Similar actually good power production exercises would be single leg or double leg broad jumps - hop off box onto floor and immediately explode). Keep this low rep high rest - 33 or 53.
The other option would be to do a single leg cycle (reverse lunges, single leg press, Bulgarians etc).
When you go into maintainable - think about it like a taper - so focus on the total number of repssets for your legs. So 62 Vs 3*3, limit leg accessory work.
Stretching is proven to be mostly a waste of time, but mobility work (different ) is good. I personally think that yoga hits all of the prehab/accessory/mobility needs anyone might have.
I posted this somewhere before a couple years ago … but I developed my own baseline for on the bike strength that other seemed to appreciate. This really doesn’t include lower body stuff, but I thought I’d post it here.
They are as follows:
** Be able to do 50 push-ups without stopping
** Be able to hold a plank for 2 minutes without resting
** Be able to do 15 overhand pull-ups without stopping (10 is probably fine, though)

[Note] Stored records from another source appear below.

Coenzyme metabolism > phylloquinone synthesis > 1,4-dihydroxy-2-naphthoyl-CoA thioesterase
Arabidopsis thaliana, MapMan bin assignment (Mercator4 X4, Ensembl Plants 39)

Identifier: 7.13.5
Parent terms: is a Coenzyme metabolism > phylloquinone synthesis

Genes assigned to this bin (2):
- DHNAT2 (Thioesterase superfamily protein)
- DHNAT1 (Thioesterase superfamily protein)
# Vibrio cholerae infection - Moritella marina
KEGG pathway mmaa05110
Organism: Moritella marina (Prokaryotes > Bacteria > other Gammaproteobacteria > Moritella)
Only part of this genome's gene assignments is listed here.
Class: Human Diseases > Infectious disease: bacterial

Cholera toxin (CTX) is one of the main virulence factors of Vibrio cholerae. Once secreted, CTX B-chain (CTXB) binds to ganglioside GM1 on the surface of the host's cells. After binding takes place, the entire CTX complex is carried from plasma membrane (PM) to endoplasmic reticulum (ER). In the ER, the A-chain (CTXA) is recognized by protein disulfide isomerase (PDI), unfolded, and delivered to the membrane where the membrane-associated ER-oxidase, Ero1, oxidizes PDI to release the CTXA into the protein-conducting channel, Sec61. CTXA is then retro-translocated to the cytosol and induces water and electrolyte secretion by increasing cAMP levels via adenylate cyclase (AC) to exert toxicity. Other than CTX, Vibrio cholerae generates several toxins that are perilous to eukaryotic cells. Zonula occludens toxin (ZOT) causes tight junction disruption through protein kinase C-dependent actin polymerization. RTX toxin (RtxA) causes actin depolymerization by covalently cross-linking actin monomers into dimers, trimers, and higher multimers. Vibrio cholerae cytolysin (VCC) is an important pore-forming toxin. The assembly of VCC anion channels in cells cause vacuolization and lysis.

Genes:
* FR932_02520: peptidase M4 family protein [K08604; EC 3.4.24.25]
A KEGG organism pathway
Organism: Postia placenta (Eukaryotes > Fungi > Basidiomycetes > Agaricomycetes)
Only part of this genome's gene assignments is listed here.

## Reactions
  O-1-Alk-1-enyl-2-acyl-sn-glycero-3-phosphoethanolamine <=> 1-Alkenyl-2-acylglycerol. O-1-Alk-1-enyl-2-acyl-sn-glycero-3-phosphoethanolamine + CMP <=> 1-Alkenyl-2-acylglycerol + CDP-ethanolamine (R07384, EC 2.7.8.1). Catalysed by ethanolaminephosphotransferase: POSPLDRAFT_90769.
  O-1-Alk-1-enyl-2-acyl-sn-glycero-3-phosphoethanolamine => 2-Acyl-1-(1-alkenyl)-sn-glycero-3-phosphate. O-1-Alk-1-enyl-2-acyl-sn-glycero-3-phosphoethanolamine + H2O <=> 2-Acyl-1-(1-alkenyl)-sn-glycero-3-phosphate + Ethanolamine (R07385, EC 3.1.4.4). Catalysed by phospholipase D1/2: POSPLDRAFT_42655.
  2-Acetyl-1-alkyl-sn-glycero-3-phosphocholine => 1-Organyl-2-lyso-sn-glycero-3-phosphocholine. 2-Acetyl-1-alkyl-sn-glycero-3-phosphocholine + H2O <=> 1-Organyl-2-lyso-sn-glycero-3-phosphocholine + Acetate (R04452, EC 3.1.1.47). Catalysed by platelet-activating factor acetylhydrolase IB subunit alpha: POSPLDRAFT_87740.
  1-Alkyl-2-acylglycerol => 1-Alkyl-2-acylglycerophosphoethanolamine. CDP-ethanolamine + 1-Alkyl-2-acylglycerol <=> CMP + 1-Alkyl-2-acylglycerophosphoethanolamine (R06364, EC 2.7.8.1). Catalysed by ethanolaminephosphotransferase: POSPLDRAFT_90769.
  O-Alkylglycerone phosphate => 1-Alkyl-sn-glycero-3-phosphate. 1-Alkyl-sn-glycero-3-phosphate + NADP+ <=> O-Alkylglycerone phosphate + NADPH + H+ (R04360, EC 1.1.1.101). Catalysed by 1-acylglycerone phosphate reductase: POSPLDRAFT_35284.

The pathway described above: Ether lipid metabolism - Postia placenta
KEGG pathway ppl00565
Class: Metabolism > Lipid metabolism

** Be able to sit straight-legged and touch your toes and hold for 3 seconds
I don’t lift with heavy weights for my lower body any longer (squats, deadlifts) and do mostly kettle-bell workouts and explosive lunges. I don’t have a base-line for those … but I will tell everyone to approach walking lunges with care – the strain on our underutilized glutes and hamstrings is extreme without adequate build up.